▸ Dataset items
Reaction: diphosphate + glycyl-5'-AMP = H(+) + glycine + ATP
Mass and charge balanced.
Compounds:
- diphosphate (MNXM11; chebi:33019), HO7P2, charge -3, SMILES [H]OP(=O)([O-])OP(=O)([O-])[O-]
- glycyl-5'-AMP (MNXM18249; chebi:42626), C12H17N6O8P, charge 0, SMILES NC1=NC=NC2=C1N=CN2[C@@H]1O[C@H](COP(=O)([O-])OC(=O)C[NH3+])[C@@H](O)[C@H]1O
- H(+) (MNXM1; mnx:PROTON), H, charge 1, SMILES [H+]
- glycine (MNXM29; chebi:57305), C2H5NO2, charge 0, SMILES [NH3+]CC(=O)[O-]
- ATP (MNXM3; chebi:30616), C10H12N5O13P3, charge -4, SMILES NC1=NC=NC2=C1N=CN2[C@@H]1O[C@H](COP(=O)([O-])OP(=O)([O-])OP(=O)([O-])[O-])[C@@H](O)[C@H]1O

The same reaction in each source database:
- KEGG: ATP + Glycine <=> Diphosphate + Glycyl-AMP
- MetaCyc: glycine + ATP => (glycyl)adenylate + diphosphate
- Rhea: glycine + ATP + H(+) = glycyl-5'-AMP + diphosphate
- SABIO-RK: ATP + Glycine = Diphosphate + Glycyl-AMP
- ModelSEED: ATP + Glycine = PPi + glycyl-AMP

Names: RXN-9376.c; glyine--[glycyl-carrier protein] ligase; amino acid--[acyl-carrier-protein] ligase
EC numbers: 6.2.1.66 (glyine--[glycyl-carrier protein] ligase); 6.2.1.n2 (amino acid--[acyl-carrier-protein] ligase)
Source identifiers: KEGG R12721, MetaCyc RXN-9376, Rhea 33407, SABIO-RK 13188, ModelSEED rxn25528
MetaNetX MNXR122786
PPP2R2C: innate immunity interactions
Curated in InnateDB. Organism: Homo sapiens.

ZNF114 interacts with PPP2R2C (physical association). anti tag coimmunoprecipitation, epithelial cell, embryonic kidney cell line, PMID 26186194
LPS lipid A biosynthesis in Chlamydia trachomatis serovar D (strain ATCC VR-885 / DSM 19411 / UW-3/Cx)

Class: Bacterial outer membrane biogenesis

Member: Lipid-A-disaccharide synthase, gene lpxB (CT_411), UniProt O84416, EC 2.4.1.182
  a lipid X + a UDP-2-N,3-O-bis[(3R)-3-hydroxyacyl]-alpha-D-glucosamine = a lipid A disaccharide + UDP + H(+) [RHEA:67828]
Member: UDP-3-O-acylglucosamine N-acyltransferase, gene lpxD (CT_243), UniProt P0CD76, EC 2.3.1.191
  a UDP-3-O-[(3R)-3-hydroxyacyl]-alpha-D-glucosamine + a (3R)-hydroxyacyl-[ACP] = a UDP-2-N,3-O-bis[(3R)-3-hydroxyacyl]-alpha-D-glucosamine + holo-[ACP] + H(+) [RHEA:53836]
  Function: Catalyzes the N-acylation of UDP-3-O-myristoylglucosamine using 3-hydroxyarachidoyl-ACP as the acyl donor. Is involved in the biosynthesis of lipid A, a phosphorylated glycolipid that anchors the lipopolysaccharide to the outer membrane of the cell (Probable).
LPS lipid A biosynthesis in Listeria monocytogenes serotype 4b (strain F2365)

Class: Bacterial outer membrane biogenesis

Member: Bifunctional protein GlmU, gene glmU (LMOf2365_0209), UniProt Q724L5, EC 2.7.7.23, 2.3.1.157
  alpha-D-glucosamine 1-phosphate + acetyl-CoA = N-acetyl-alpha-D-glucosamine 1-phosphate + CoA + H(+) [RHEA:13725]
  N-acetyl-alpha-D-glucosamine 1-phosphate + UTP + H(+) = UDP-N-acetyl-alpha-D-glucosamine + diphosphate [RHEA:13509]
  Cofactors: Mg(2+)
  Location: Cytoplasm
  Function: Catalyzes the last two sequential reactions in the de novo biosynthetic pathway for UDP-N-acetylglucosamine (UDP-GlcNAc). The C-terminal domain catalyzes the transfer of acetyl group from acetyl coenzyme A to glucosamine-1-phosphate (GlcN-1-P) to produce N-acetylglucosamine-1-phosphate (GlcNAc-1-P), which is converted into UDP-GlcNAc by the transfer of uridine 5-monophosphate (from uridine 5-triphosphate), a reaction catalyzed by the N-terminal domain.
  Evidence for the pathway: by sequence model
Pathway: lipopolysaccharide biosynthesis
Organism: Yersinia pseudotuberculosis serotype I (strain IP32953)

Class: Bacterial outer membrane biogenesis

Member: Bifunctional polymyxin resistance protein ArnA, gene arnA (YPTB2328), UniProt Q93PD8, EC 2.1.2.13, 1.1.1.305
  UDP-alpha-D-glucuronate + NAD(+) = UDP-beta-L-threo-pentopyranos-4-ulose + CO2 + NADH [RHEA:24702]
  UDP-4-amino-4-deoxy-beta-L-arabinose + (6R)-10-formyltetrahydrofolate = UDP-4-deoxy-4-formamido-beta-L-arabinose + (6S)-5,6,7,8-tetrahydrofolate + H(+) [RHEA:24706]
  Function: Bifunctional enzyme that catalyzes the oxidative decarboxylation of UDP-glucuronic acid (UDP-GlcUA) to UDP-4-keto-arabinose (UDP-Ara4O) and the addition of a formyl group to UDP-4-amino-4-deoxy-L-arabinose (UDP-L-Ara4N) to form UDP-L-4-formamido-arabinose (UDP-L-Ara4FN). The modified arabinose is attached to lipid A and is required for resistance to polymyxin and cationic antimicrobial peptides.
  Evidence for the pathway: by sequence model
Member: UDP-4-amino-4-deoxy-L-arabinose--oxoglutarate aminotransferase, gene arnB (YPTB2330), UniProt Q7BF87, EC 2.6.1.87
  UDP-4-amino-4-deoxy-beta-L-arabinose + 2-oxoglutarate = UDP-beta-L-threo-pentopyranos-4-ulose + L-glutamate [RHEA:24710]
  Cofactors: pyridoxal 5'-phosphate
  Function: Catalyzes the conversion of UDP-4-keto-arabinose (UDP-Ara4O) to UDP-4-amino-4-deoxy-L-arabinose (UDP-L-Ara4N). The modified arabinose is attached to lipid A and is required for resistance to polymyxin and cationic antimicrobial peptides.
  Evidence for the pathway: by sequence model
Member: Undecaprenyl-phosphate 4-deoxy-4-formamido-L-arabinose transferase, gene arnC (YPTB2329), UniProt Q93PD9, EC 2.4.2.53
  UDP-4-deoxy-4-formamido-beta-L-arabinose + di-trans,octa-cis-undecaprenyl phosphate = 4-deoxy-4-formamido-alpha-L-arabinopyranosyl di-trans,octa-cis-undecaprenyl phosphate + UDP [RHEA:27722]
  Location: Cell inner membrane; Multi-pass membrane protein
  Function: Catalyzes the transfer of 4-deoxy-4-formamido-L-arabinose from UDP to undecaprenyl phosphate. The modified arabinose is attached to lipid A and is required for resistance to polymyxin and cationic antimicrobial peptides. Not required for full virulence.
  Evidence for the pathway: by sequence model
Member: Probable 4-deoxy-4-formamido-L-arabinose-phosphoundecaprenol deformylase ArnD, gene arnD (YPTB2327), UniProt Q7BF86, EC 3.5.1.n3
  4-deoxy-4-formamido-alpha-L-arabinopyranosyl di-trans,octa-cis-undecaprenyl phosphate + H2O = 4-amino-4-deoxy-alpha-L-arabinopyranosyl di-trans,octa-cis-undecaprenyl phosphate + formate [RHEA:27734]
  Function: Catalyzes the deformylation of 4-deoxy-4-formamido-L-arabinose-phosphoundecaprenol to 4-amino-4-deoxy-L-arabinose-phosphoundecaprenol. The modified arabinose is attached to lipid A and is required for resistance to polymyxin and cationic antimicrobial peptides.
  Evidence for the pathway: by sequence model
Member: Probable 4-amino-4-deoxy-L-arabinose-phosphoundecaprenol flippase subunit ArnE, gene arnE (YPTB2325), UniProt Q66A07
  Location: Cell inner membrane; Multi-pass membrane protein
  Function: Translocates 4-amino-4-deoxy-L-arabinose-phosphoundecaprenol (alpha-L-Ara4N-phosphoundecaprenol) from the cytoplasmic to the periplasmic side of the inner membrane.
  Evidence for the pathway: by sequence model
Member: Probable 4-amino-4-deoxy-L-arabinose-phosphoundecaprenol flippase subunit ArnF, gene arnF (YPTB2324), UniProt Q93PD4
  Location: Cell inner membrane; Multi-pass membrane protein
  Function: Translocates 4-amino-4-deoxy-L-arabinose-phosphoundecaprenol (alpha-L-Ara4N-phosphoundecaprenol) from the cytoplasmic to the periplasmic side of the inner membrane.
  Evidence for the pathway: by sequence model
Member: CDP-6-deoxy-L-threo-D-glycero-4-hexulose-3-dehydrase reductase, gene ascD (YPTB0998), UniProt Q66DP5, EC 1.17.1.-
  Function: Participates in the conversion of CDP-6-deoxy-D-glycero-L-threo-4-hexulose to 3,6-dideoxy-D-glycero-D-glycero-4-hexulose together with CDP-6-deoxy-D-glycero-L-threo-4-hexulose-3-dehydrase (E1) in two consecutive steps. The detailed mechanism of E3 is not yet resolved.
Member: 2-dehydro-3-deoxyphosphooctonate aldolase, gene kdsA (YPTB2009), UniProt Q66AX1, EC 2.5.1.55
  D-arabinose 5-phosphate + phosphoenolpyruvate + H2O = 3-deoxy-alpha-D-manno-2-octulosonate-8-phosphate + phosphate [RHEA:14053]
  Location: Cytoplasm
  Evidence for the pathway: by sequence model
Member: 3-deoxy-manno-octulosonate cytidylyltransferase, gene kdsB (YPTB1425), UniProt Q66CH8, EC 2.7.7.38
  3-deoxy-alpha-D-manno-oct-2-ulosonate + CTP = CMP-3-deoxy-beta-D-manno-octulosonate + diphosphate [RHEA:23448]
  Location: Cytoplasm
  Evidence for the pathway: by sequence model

▸ What needs to be done
The lines above from the one containing "a lipid X +" through the one containing "Member: Bifunctional polymyxin" are to be set down exactly, and no others.

▸ Result for this exercise
  a lipid X + a UDP-2-N,3-O-bis[(3R)-3-hydroxyacyl]-alpha-D-glucosamine = a lipid A disaccharide + UDP + H(+) [RHEA:67828]
Member: UDP-3-O-acylglucosamine N-acyltransferase, gene lpxD (CT_243), UniProt P0CD76, EC 2.3.1.191
  a UDP-3-O-[(3R)-3-hydroxyacyl]-alpha-D-glucosamine + a (3R)-hydroxyacyl-[ACP] = a UDP-2-N,3-O-bis[(3R)-3-hydroxyacyl]-alpha-D-glucosamine + holo-[ACP] + H(+) [RHEA:53836]
  Function: Catalyzes the N-acylation of UDP-3-O-myristoylglucosamine using 3-hydroxyarachidoyl-ACP as the acyl donor. Is involved in the biosynthesis of lipid A, a phosphorylated glycolipid that anchors the lipopolysaccharide to the outer membrane of the cell (Probable).
LPS lipid A biosynthesis in Listeria monocytogenes serotype 4b (strain F2365)

Class: Bacterial outer membrane biogenesis

Member: Bifunctional protein GlmU, gene glmU (LMOf2365_0209), UniProt Q724L5, EC 2.7.7.23, 2.3.1.157
  alpha-D-glucosamine 1-phosphate + acetyl-CoA = N-acetyl-alpha-D-glucosamine 1-phosphate + CoA + H(+) [RHEA:13725]
  N-acetyl-alpha-D-glucosamine 1-phosphate + UTP + H(+) = UDP-N-acetyl-alpha-D-glucosamine + diphosphate [RHEA:13509]
  Cofactors: Mg(2+)
  Location: Cytoplasm
  Function: Catalyzes the last two sequential reactions in the de novo biosynthetic pathway for UDP-N-acetylglucosamine (UDP-GlcNAc). The C-terminal domain catalyzes the transfer of acetyl group from acetyl coenzyme A to glucosamine-1-phosphate (GlcN-1-P) to produce N-acetylglucosamine-1-phosphate (GlcNAc-1-P), which is converted into UDP-GlcNAc by the transfer of uridine 5-monophosphate (from uridine 5-triphosphate), a reaction catalyzed by the N-terminal domain.
  Evidence for the pathway: by sequence model
Pathway: lipopolysaccharide biosynthesis
Organism: Yersinia pseudotuberculosis serotype I (strain IP32953)

Class: Bacterial outer membrane biogenesis

Member: Bifunctional polymyxin resistance protein ArnA, gene arnA (YPTB2328), UniProt Q93PD8, EC 2.1.2.13, 1.1.1.305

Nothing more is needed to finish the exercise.